O conselho é sempre uma inútil advertência, uma
proposta que possui a virtude de nunca ser aceita, que todos gostam de dar e
ninguém de receber. Todos somos médicos para os males dos outros e para cada
qual damos uma terapêutica, porque cada um tem sua medicina infalível. A
juventude não gosta de ouvir conselhos e, na idade adulta, cometemos o mesmo
erro que imputamos aos jovens, e prosseguimos não ouvindo as recomendações que
nos dão.
Desde Adão que o conselho é uma fórmula um tanto
desmoralizada. Já a serpente, ofidicamente esperta e viva, compreendeu a
inutilidade de se dirigir diretamente a Adão para industriá-lo. Conhecia, desde
aquela época, o coração humano; melhor diríamos: o do homem.
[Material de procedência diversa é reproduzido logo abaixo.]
A quantitative model of the switch cycle of an archaeal flagellar motor and its sensory control, Nutsch et al, Biophys. J. 2005 ( 16192281 ) and del Rosario et al, IET Syst. Biol. 2007 17708428 . This is the non-cyclic model for spontaneous simulations used in creating Figure 5C of del Rosario 2007. The value plotted in the figure is ks*A_43(t)/max(ks*A_43(t)), where ks is a model parameter. In the figure, the asymmetric model with 10% and 50% increase in parameter R_cw are compared with data for spontaneous, repellent and attractant stimuli.
There are 5 SBML models provided:
spontaneous simulations (all light parameters Iuv, Ibl and Ior are zero)
repellent dark (sensor via SRII but with Ibl = 0)
repellent light (sensor via SRII)
attractant dark (sensor via SRI but with Iuv=Ior=0)
attractant light (sensor via SRI)
The 5 SBML files are "symmetric" models since the parameters in the clockwise and counter-clockwise directions are equal. For the asymmetric simulations in Figure 5c, parameter R_cw must be increased 10% and 50%.
We provide the following Matlab code to plot figure 5c using the Systems Biology Toolbox:
---- begining of Matlab code
myodeoptions = odeset('AbsTol', 1e-10, 'RelTol', 1e-8);
dark1 = linspace(0, 2, 1000);
lighton = linspace(2, 2+0.02, 100);
dark2 = linspace(2+0.02, 60, 1000)
%for spontaneous, no need to separate since all dark
tspan = [dark1,lighton(2:end),dark2(2:end)];
sbmodspont = SBmodel('Nutsch2005_phototaxis_noncyc_spont.xml');
sbmodrepdark = SBmodel('Nutsch2005_phototaxis_noncyc_rep_dark.xml');
sbmodreplight = SBmodel('Nutsch2005_phototaxis_noncyc_rep_light.xml');
sbmodattdark = SBmodel('Nutsch2005_phototaxis_noncyc_att_dark.xml');
sbmodattlight = SBmodel('Nutsch2005_phototaxis_noncyc_att_light.xml');
R_cw_nominal = SBparameters(sbmodspont, 'R_cw');
R_cw_10inc = R_cw_nominal + 0.1*R_cw_nominal;
R_cw_50inc = R_cw_nominal + 0.5*R_cw_nominal;
sbmodspont10 = SBparameters(sbmodspont, 'R_cw', R_cw_10inc);
sbmodspont50 = SBparameters(sbmodspont, 'R_cw', R_cw_50inc);
clear sbmodspont
sbmodrepdark10 = SBparameters(sbmodrepdark, 'R_cw', R_cw_10inc);
sbmodreplight10 = SBparameters(sbmodreplight, 'R_cw', R_cw_10inc);
sbmodrepdark50 = SBparameters(sbmodrepdark, 'R_cw', R_cw_50inc);
sbmodreplight50 = SBparameters(sbmodreplight, 'R_cw', R_cw_50inc);
clear sbmodrepdark sbmodreplight
sbmodattdark10 = SBparameters(sbmodattdark, 'R_cw', R_cw_10inc);
sbmodattlight10 = SBparameters(sbmodattlight, 'R_cw', R_cw_10inc);
sbmodattdark50 = SBparameters(sbmodattdark, 'R_cw', R_cw_50inc);
sbmodattlight50 = SBparameters(sbmodattlight, 'R_cw', R_cw_50inc);
clear sbmodattdark sbmodattlight
%Asymmetric Spontaneous Simulations, 10% increase in parameter R_cw
sboutput_spont_Rcw10 = SBsimulate(sbmodspont10, 'ode15s', tspan, [], myodeoptions);
%Asymmetric Spontaneous Simulations, 50% increase in parameter R_cw
sboutput_spont_Rcw50 = SBsimulate(sbmodspont50, 'ode15s', tspan, [], myodeoptions);
%Asymmetric Repellent Simulations, 10% increase in parameter R_cw
sboutput_rep_dark1_Rcw10 = SBsimulate(sbmodrepdark10, 'ode15s', dark1, [], myodeoptions);
initcondafterdark1 = sboutput_rep_dark1_Rcw10.statevalues(end,:);
sboutput_rep_light_Rcw10 = SBsimulate(sbmodreplight10, 'ode15s', lighton, initcondafterdark1, myodeoptions);
initcondafterlight = sboutput_rep_light_Rcw10.statevalues(end,:);
sboutput_rep_dark2_Rcw10 = SBsimulate(sbmodrepdark10, 'ode15s', dark2, initcondafterlight, myodeoptions);
%Asymmetric Repellent Simulations, 50% increase in parmaeter R_cw
sboutput_rep_dark1_Rcw50 = SBsimulate(sbmodrepdark50, 'ode15s', dark1, [], myodeoptions);
initcondafterdark1 = sboutput_rep_dark1_Rcw50.statevalues(end,:);
sboutput_rep_light_Rcw50 = SBsimulate(sbmodreplight50, 'ode15s', lighton, initcondafterdark1, myodeoptions);
initcondafterlight = sboutput_rep_light_Rcw50.statevalues(end,:);
sboutput_rep_dark2_Rcw50 = SBsimulate(sbmodrepdark50, 'ode15s', dark2, initcondafterlight, myodeoptions);
%Asymmetric Attractant Simulations, 10% increase in parameter R_cw
sboutput_att_dark1_Rcw10 = SBsimulate(sbmodattdark10, 'ode15s', dark1, [], myodeoptions);
initcondafterdark1 = sboutput_att_dark1_Rcw10.statevalues(end,:);
sboutput_att_light_Rcw10 = SBsimulate(sbmodattlight10, 'ode15s', lighton, initcondafterdark1, myodeoptions);
initcondafterlight = sboutput_att_light_Rcw10.statevalues(end,:);
sboutput_att_dark2_Rcw10 = SBsimulate(sbmodattdark10, 'ode15s', dark2, initcondafterlight, myodeoptions);
%Asymmetric Attractant Simulations, 50% increase in parameter R_cw
sboutput_att_dark1_Rcw50 = SBsimulate(sbmodattdark50, 'ode15s', dark1, [], myodeoptions);
initcondafterdark1 = sboutput_att_dark1_Rcw50.statevalues(end,:);
sboutput_att_light_Rcw50 = SBsimulate(sbmodattlight50, 'ode15s', lighton, initcondafterdark1, myodeoptions);
initcondafterlight = sboutput_att_light_Rcw50.statevalues(end,:);
sboutput_att_dark2_Rcw50 = SBsimulate(sbmodattdark50, 'ode15s', dark2, initcondafterlight, myodeoptions);
A44cwindex = stateindexSB(sbmodspont10, 'A_cw43');
A44ccwindex = stateindexSB(sbmodspont10, 'A_ccw43');
ks_cw = SBparameters(sbmodspont10, 'ks_cw');
ks_cc = SBparameters(sbmodspont10, 'ks_cc');
yfig5cspontRcw10 = (sboutput_spont_Rcw10.statevalues(:, A44cwindex)*ks_cw + sboutput_spont_Rcw10.statevalues(:, A44ccwindex)*ks_cc) / ...
max(sboutput_spont_Rcw10.statevalues(:, A44cwindex)*ks_cw + sboutput_spont_Rcw10.statevalues(:, A44ccwindex)*ks_cc);
yfig5cspontRcw50 = (sboutput_spont_Rcw50.statevalues(:, A44cwindex)*ks_cw + sboutput_spont_Rcw50.statevalues(:, A44ccwindex)*ks_cc) / ...
max(sboutput_spont_Rcw50.statevalues(:, A44cwindex)*ks_cw + sboutput_spont_Rcw50.statevalues(:, A44ccwindex)*ks_cc);
A44cwindex = stateindexSB(sbmodrepdark10, 'A_cw43');
A44ccwindex = stateindexSB(sbmodrepdark10, 'A_ccw43');
ks_cw = SBparameters(sbmodrepdark10, 'ks_cw');
ks_cc = SBparameters(sbmodrepdark10, 'ks_cc');
tfig5crepRcw10 = [sboutput_rep_dark1_Rcw10.time(:)', sboutput_rep_light_Rcw10.time(:)', sboutput_rep_dark2_Rcw10.time(:)'];
A44cwrepRcw10 = [sboutput_rep_dark1_Rcw10.statevalues(:, A44cwindex);
sboutput_rep_light_Rcw10.statevalues(:, A44cwindex);
sboutput_rep_dark2_Rcw10.statevalues(:, A44cwindex)];
A44ccwrepRcw10 = [sboutput_rep_dark1_Rcw10.statevalues(:, A44ccwindex);
sboutput_rep_light_Rcw10.statevalues(:, A44ccwindex);
sboutput_rep_dark2_Rcw10.statevalues(:, A44ccwindex)];
yfig5crepRcw10 = (A44cwrepRcw10*ks_cw + A44ccwrepRcw10*ks_cc) / ...
max(A44cwrepRcw10*ks_cw + A44ccwrepRcw10*ks_cc);
tfig5crepRcw50 = [sboutput_rep_dark1_Rcw50.time(:)', sboutput_rep_light_Rcw50.time(:)', sboutput_rep_dark2_Rcw50.time(:)'];
A44cwrepRcw50 = [sboutput_rep_dark1_Rcw50.statevalues(:, A44cwindex);
sboutput_rep_light_Rcw50.statevalues(:, A44cwindex);
sboutput_rep_dark2_Rcw50.statevalues(:, A44cwindex)];
A44ccwrepRcw50 = [sboutput_rep_dark1_Rcw50.statevalues(:, A44ccwindex);
sboutput_rep_light_Rcw50.statevalues(:, A44ccwindex);
sboutput_rep_dark2_Rcw50.statevalues(:, A44ccwindex)];
yfig5crepRcw50 = (A44cwrepRcw50*ks_cw + A44ccwrepRcw50*ks_cc) / ...
max(A44cwrepRcw50*ks_cw + A44ccwrepRcw50*ks_cc);
A44cwindex = stateindexSB(sbmodattdark10, 'A_cw43');
A44ccwindex = stateindexSB(sbmodattdark10, 'A_ccw43');
ks_cw = SBparameters(sbmodattdark10, 'ks_cw');
ks_cc = SBparameters(sbmodattdark10, 'ks_cc');
tfig5cattRcw10 = [sboutput_att_dark1_Rcw10.time(:)', sboutput_att_light_Rcw10.time(:)', sboutput_att_dark2_Rcw10.time(:)'];
A44cwattRcw10 = [sboutput_att_dark1_Rcw10.statevalues(:, A44cwindex);
sboutput_att_light_Rcw10.statevalues(:, A44cwindex);
sboutput_att_dark2_Rcw10.statevalues(:, A44cwindex)];
A44ccwattRcw10 = [sboutput_att_dark1_Rcw10.statevalues(:, A44ccwindex);
sboutput_att_light_Rcw10.statevalues(:, A44ccwindex);
sboutput_att_dark2_Rcw10.statevalues(:, A44ccwindex)];
yfig5cattRcw10 = (A44cwattRcw10*ks_cw + A44ccwattRcw10*ks_cc) / ...
max(A44cwattRcw10*ks_cw + A44ccwattRcw10*ks_cc);
tfig5cattRcw50 = [sboutput_att_dark1_Rcw50.time(:)', sboutput_att_light_Rcw50.time(:)', sboutput_att_dark2_Rcw50.time(:)'];
A44cwattRcw50 = [sboutput_att_dark1_Rcw50.statevalues(:, A44cwindex);
sboutput_att_light_Rcw50.statevalues(:, A44cwindex);
sboutput_att_dark2_Rcw50.statevalues(:, A44cwindex)];
A44ccwattRcw50 = [sboutput_att_dark1_Rcw50.statevalues(:, A44ccwindex);
sboutput_att_light_Rcw50.statevalues(:, A44ccwindex);
sboutput_att_dark2_Rcw50.statevalues(:, A44ccwindex)];
yfig5cattRcw50 = (A44cwattRcw50*ks_cw + A44ccwattRcw50*ks_cc) / ...
max(A44cwattRcw50*ks_cw + A44ccwattRcw50*ks_cc);
figure
plot(tfig5crepRcw10, yfig5crepRcw10, 'y', 'linewidth', 2)
hold on
plot(tfig5crepRcw50, yfig5crepRcw50, 'k')
legend('R_{cw} increased 10%', 'R_{cw} increased 50%')
plot(sboutput_spont_Rcw10.time, yfig5cspontRcw10, 'y', 'linewidth', 2)
plot(sboutput_spont_Rcw50.time, yfig5cspontRcw50, 'k')
plot(tfig5cattRcw10, yfig5cattRcw10, 'y', 'linewidth', 2)
plot(tfig5cattRcw50, yfig5cattRcw50, 'k')
grid on
myaxis = axis; axis([0 60 0 1.2])
text(1, 1.1, 'repellent'); text(10, 1.1, 'spontaneous'); text(25, 1.1, 'attractant')
xlabel('time, s'); ylabe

Adão não aceitaria
o seu convite. Podia adorná-lo de frases lindas — e a serpente foi precursora
dos artistas — podia pôr uma tonalidade convincente de voz, rebuscar, num
estilo bem medido, palavras certeiras, que despertariam os instintos que
dormitavam em Adão.
A serpente poderia ter feito, pois tinha lábia suficientemente reptilesca, mas Adão era homem e não fora feito para ouvir admoestações,
porque lhe inculcaram os deuses um pouco desse chamado complexo quixotesco de
superioridade. Mas Eva, e a mulher o atesta, por outro lado, sofre um certo
complexo de inferioridade. A serpente sabia disso, e conhecia psicanálise
melhor que o Dr. Freud, e usou de uma dissuasão indireta.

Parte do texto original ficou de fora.